=== Problem description ===
For the material below, return exactly the lines starting at the one holding "Propanoyl-CoA <=> Propenoyl-CoA." and ending at the one holding "3-Oxopropanoate => Acetyl-CoA. 3-Oxopropanoate + CoA + NADP+", counting both as part of the range.

=== Source data ===

Pathway: Propanoate metabolism - Thauera sinica
KEGG pathway thk00640
Organism: Thauera sinica (Prokaryotes > Bacteria > Betaproteobacteria > Thauera)
Class: Metabolism > Carbohydrate metabolism

## Methylcitrate cycle (module M00982, complete in this genome)
1. Oxaloacetate + Propanoyl-CoA <=> 2-Methylcitrate. 2-Methylcitrate + CoA <=> Propanoyl-CoA + Oxaloacetate + H2O (R00931, EC 2.3.3.5). Catalysed by 2-methylcitrate synthase: CCZ27_07415.
2. 2-Methylcitrate => 2-Methyl-trans-aconitate. 2-Methylcitrate <=> 2-Methyl-trans-aconitate + H2O (R11263, EC 4.2.1.117). Catalysed by 2-methylcitrate dehydratase (2-methyl-trans-aconitate forming): acnD (CCZ27_07420).
3. 2-Methyl-trans-aconitate <=> (Z)-But-2-ene-1,2,3-tricarboxylate (R11264, EC 5.3.3.-). Catalysed by 2-methylaconitate isomerase: prpF (CCZ27_07425).
4. (Z)-But-2-ene-1,2,3-tricarboxylate <=> (2S,3R)-3-Hydroxybutane-1,2,3-tricarboxylate. (2S,3R)-3-Hydroxybutane-1,2,3-tricarboxylate <=> (Z)-But-2-ene-1,2,3-tricarboxylate + H2O (R04425, EC 4.2.1.99). Catalysed by aconitate hydratase 2 / 2-methylisocitrate dehydratase: acnB (CCZ27_06350); aconitate hydratase A / 2-methylisocitrate dehydratase: acnA (CCZ27_09670).
5. (2S,3R)-3-Hydroxybutane-1,2,3-tricarboxylate <=> Succinate. (2S,3R)-3-Hydroxybutane-1,2,3-tricarboxylate <=> Pyruvate + Succinate (R00409, EC 4.1.3.30). Catalysed by isocitrate/methylisocitrate lyase: CCZ27_13075.
6. Succinate => Fumarate. Quinone + Succinate <=> Hydroquinone + Fumarate (R02164, EC 1.3.5.1). Catalysed by succinate dehydrogenase flavoprotein subunit: sdhA (CCZ27_06440); succinate dehydrogenase iron-sulfur subunit: sdhB (CCZ27_06445); succinate dehydrogenase cytochrome b subunit: sdhC (CCZ27_06430); succinate dehydrogenase membrane anchor subunit: sdhD (CCZ27_06435).
7. Fumarate => (S)-Malate. (S)-Malate <=> Fumarate + H2O (R01082, EC 4.2.1.2). Catalysed by fumarate hydratase, class I: CCZ27_11055; fumarate hydratase, class II: fumC (CCZ27_14830).
8. (S)-Malate => Oxaloacetate. (S)-Malate + NAD+ <=> Oxaloacetate + NADH + H+ (R00342, EC 1.1.1.37). Catalysed by malate dehydrogenase: CCZ27_06420.

## Propanoyl-CoA metabolism, propanoyl-CoA => succinyl-CoA (module M00741, partly present)
1. Propanoyl-CoA => (S)-Methylmalonyl-CoA. ATP + Propanoyl-CoA + HCO3- <=> ADP + Orthophosphate + (S)-Methylmalonyl-CoA (R01859, EC 6.4.1.3). Catalysed by propionyl-CoA carboxylase alpha subunit: accC (CCZ27_14800); propionyl-CoA carboxylase beta subunit: CCZ27_14805.
2. (S)-Methylmalonyl-CoA <=> (R)-Methylmalonyl-CoA. Reaction R02765. No gene of this genome is placed on this step.
3. (R)-Methylmalonyl-CoA <=> Succinyl-CoA (R00833, EC 5.4.99.2). Catalysed by methylmalonyl-CoA mutase: CCZ27_14815.

## Further reactions
Propanoyl-CoA <=> Propenoyl-CoA. Electron-transferring flavoprotein + Propanoyl-CoA <=> Reduced electron-transferring flavoprotein + Propenoyl-CoA (R04432, EC 1.3.8.1). Catalysed by butyryl-CoA dehydrogenase: CCZ27_16700.
Propenoyl-CoA <=> 3-Hydroxypropionyl-CoA. 3-Hydroxypropionyl-CoA <=> Propenoyl-CoA + H2O (R03045, EC 4.2.1.17). Catalysed by enoyl-CoA hydratase: CCZ27_00695.
3-Oxopropanoate => Acetyl-CoA. 3-Oxopropanoate + CoA + NAD+ <=> Acetyl-CoA + CO2 + NADH + H+ (R00705, EC 1.2.1.18, 1.2.1.27). Catalysed by malonate-semialdehyde dehydrogenase (acetylating) / methylmalonate-semialdehyde dehydrogenase: mmsA (CCZ27_07465).
3-Oxopropanoate => Acetyl-CoA. 3-Oxopropanoate + CoA + NADP+ <=> Acetyl-CoA + CO2 + NADPH + H+ (R00706, EC 1.2.1.18). Catalysed by malonate-semialdehyde dehydrogenase (acetylating) / methylmalonate-semialdehyde dehydrogenase: mmsA.
Propanoyl-CoA <=> Propionyladenylate. Propionyladenylate + CoA <=> AMP + Propanoyl-CoA (R00926, EC 6.2.1.1, 6.2.1.17). Catalysed by acetyl-CoA synthetase: CCZ27_01710, acs (CCZ27_11050); propionyl-CoA synthetase: CCZ27_03315.
Propionyladenylate <=> Propanoate. ATP + Propanoate <=> Diphosphate + Propionyladenylate (R01354, EC 6.2.1.1, 6.2.1.17). Catalysed by acetyl-CoA synthetase: CCZ27_01710, acs; propionyl-CoA synthetase: CCZ27_03315.
Propanoate <=> Propanoyl-CoA. ATP + Propanoate + CoA <=> ADP + Orthophosphate + Propanoyl-CoA (R00920, EC 6.2.1.13). Catalysed by acetate---CoA ligase (ADP-forming): CCZ27_15640.
Propanoyl phosphate <=> Propanoyl-CoA. Propanoyl-CoA + Orthophosphate <=> Propanoyl phosphate + CoA (R00921, EC 2.3.1.8). Catalysed by phosphate acetyltransferase: CCZ27_05745, CCZ27_16065.
2-Oxobutanoate <=> Propanoyl-CoA. 2-Oxobutanoate + CoA <=> Propanoyl-CoA + Formate (R06987, EC 2.3.1.54). Catalysed by formate C-acetyltransferase: pflB (CCZ27_05760).
Enzyme N6-(dihydrolipoyl)lysine => Enzyme N6-(lipoyl)lysine. Enzyme N6-(dihydrolipoyl)lysine + NAD+ <=> Enzyme N6-(lipoyl)lysine + NADH + H+ (R07618, EC 1.8.1.4). Catalysed by dihydrolipoyl dehydrogenase: lpdA (CCZ27_06470), lpdA (CCZ27_12020), CCZ27_18725.
Propanoate <=> Propanoyl-CoA. Acetyl-CoA + Propanoate <=> Acetate + Propanoyl-CoA (R00928, EC 2.8.3.1). Catalysed by propionate CoA-transferase: CCZ27_17810, CCZ27_21055.
Propanoate <=> Propanoyl phosphate. ATP + Propanoate <=> ADP + Propanoyl phosphate (R01353, EC 2.7.2.1). Catalysed by acetate kinase: CCZ27_05750, CCZ27_16070, CCZ27_18145.
Propenoyl-CoA => Propanoyl-CoA. Propanoyl-CoA + NADP+ <=> Propenoyl-CoA + NADPH + H+ (R00919, EC 1.3.1.-). Catalysed by acrylyl-CoA reductase (NADPH): CCZ27_03305.
Acetyl-CoA => Malonyl-CoA. ATP + Acetyl-CoA + HCO3- <=> ADP + Orthophosphate + Malonyl-CoA (R00742, EC 6.4.1.2). Catalysed by acetyl-CoA carboxylase, biotin carboxylase subunit: accC (CCZ27_01875); acetyl-CoA carboxylase carboxyl transferase subunit alpha: CCZ27_02165; acetyl-CoA carboxylase carboxyl transferase subunit beta: CCZ27_04435; acetyl-CoA carboxylase biotin carboxyl carrier protein: accB (CCZ27_01880).
Malonyl-CoA => Acetyl-CoA. Malonyl-CoA <=> Acetyl-CoA + CO2 (R00233, EC 4.1.1.9). Catalysed by malonyl-CoA decarboxylase: CCZ27_14955.
(S)-Methylmalonate semialdehyde => Propanoyl-CoA. (S)-Methylmalonate semialdehyde + CoA + NAD+ <=> Propanoyl-CoA + CO2 + NADH + H+ (R00935, EC 1.2.1.27). Catalysed by malonate-semialdehyde dehydrogenase (acetylating) / methylmalonate-semialdehyde dehydrogenase: mmsA.
Succinate <=> Succinyl-CoA. ATP + Succinate + CoA <=> ADP + Orthophosphate + Succinyl-CoA (R00405, EC 6.2.1.5). Catalysed by succinyl-CoA synthetase alpha subunit: CCZ27_00910; succinyl-CoA synthetase beta subunit: CCZ27_00905.
(S)-Lactate <=> Lactoyl-CoA. Lactoyl-CoA + Propanoate <=> (S)-Lactate + Propanoyl-CoA (R01449, EC 2.8.3.1). Catalysed by propionate CoA-transferase: CCZ27_17810, CCZ27_21055.

## Modules complete in this genome
Methylcitrate cycle (M00982)
Peptide hormone metabolism

Organism: Schizosaccharomyces pombe
Source: Reactome R-SPO-2980736; GO: peptide metabolic process (GO:0006518)

Inferred computationally, by protein orthology, from the curated human pathway; names of forms and residue numbers follow that pathway's proteins.

Evidence (PubMed): 2663045, 21805235

Part of: Metabolism of proteins
Contains the pathways:
- Incretin synthesis, secretion, and inactivation
- Insulin processing

Genes (sub-pathways included) (3): SPAC14C4.15c, SPAC2E11.08, cis4
Pathway: Phosphotransferase system (PTS) - Pseudomonas lundensis
KEGG pathway plq02060
Organism: Pseudomonas lundensis (Prokaryotes > Bacteria > other Gammaproteobacteria > Pseudomonas)
Class: Environmental Information Processing > Membrane transport

Interactions and regulation (reference wiring, genes placed by orthology):
* Key: -> activation, -| inhibition, => induced expression, =| repressed expression, --- binding, -+- dissociation, ..> indirect effect, -/- lost interaction, ... state change.
* AA042_06020 [fruK] is linked to beta-D-Fructose 1,6-bisphosphate (relation type not given)
* AA042_09110 [ptsP] -> AA042_14700 [ptsO] (phosphorylation)
* AA042_14700 [ptsO] -> AA042_14710 [ptsN] (phosphorylation)
* Nitrogen is linked to AA042_14710 [ptsN] (relation type not given)
* alpha,alpha-Trehalose is linked to AA042_05155 [treB] (relation type not given)
* AA042_05155 [treB] is linked to alpha,alpha'-Trehalose 6-phosphate (relation type not given)

Genes:
* AA042_05155: trehalose permease IIC protein [K02819; EC 2.7.1.201]
* AA042_06020: 1-phosphofructokinase [K00882; EC 2.7.1.56]
* AA042_09110: phosphoenolpyruvate--protein phosphotransferase [K08484; EC 2.7.3.9]
* AA042_14700: phosphocarrier protein HPr [K08485]
* AA042_14710: PTS IIA-like nitrogen-regulatory protein PtsN [K02806; EC 2.7.1.-]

=== Final answer ===
Propanoyl-CoA <=> Propenoyl-CoA. Electron-transferring flavoprotein + Propanoyl-CoA <=> Reduced electron-transferring flavoprotein + Propenoyl-CoA (R04432, EC 1.3.8.1). Catalysed by butyryl-CoA dehydrogenase: CCZ27_16700.
Propenoyl-CoA <=> 3-Hydroxypropionyl-CoA. 3-Hydroxypropionyl-CoA <=> Propenoyl-CoA + H2O (R03045, EC 4.2.1.17). Catalysed by enoyl-CoA hydratase: CCZ27_00695.
3-Oxopropanoate => Acetyl-CoA. 3-Oxopropanoate + CoA + NAD+ <=> Acetyl-CoA + CO2 + NADH + H+ (R00705, EC 1.2.1.18, 1.2.1.27). Catalysed by malonate-semialdehyde dehydrogenase (acetylating) / methylmalonate-semialdehyde dehydrogenase: mmsA (CCZ27_07465).
3-Oxopropanoate => Acetyl-CoA. 3-Oxopropanoate + CoA + NADP+ <=> Acetyl-CoA + CO2 + NADPH + H+ (R00706, EC 1.2.1.18). Catalysed by malonate-semialdehyde dehydrogenase (acetylating) / methylmalonate-semialdehyde dehydrogenase: mmsA.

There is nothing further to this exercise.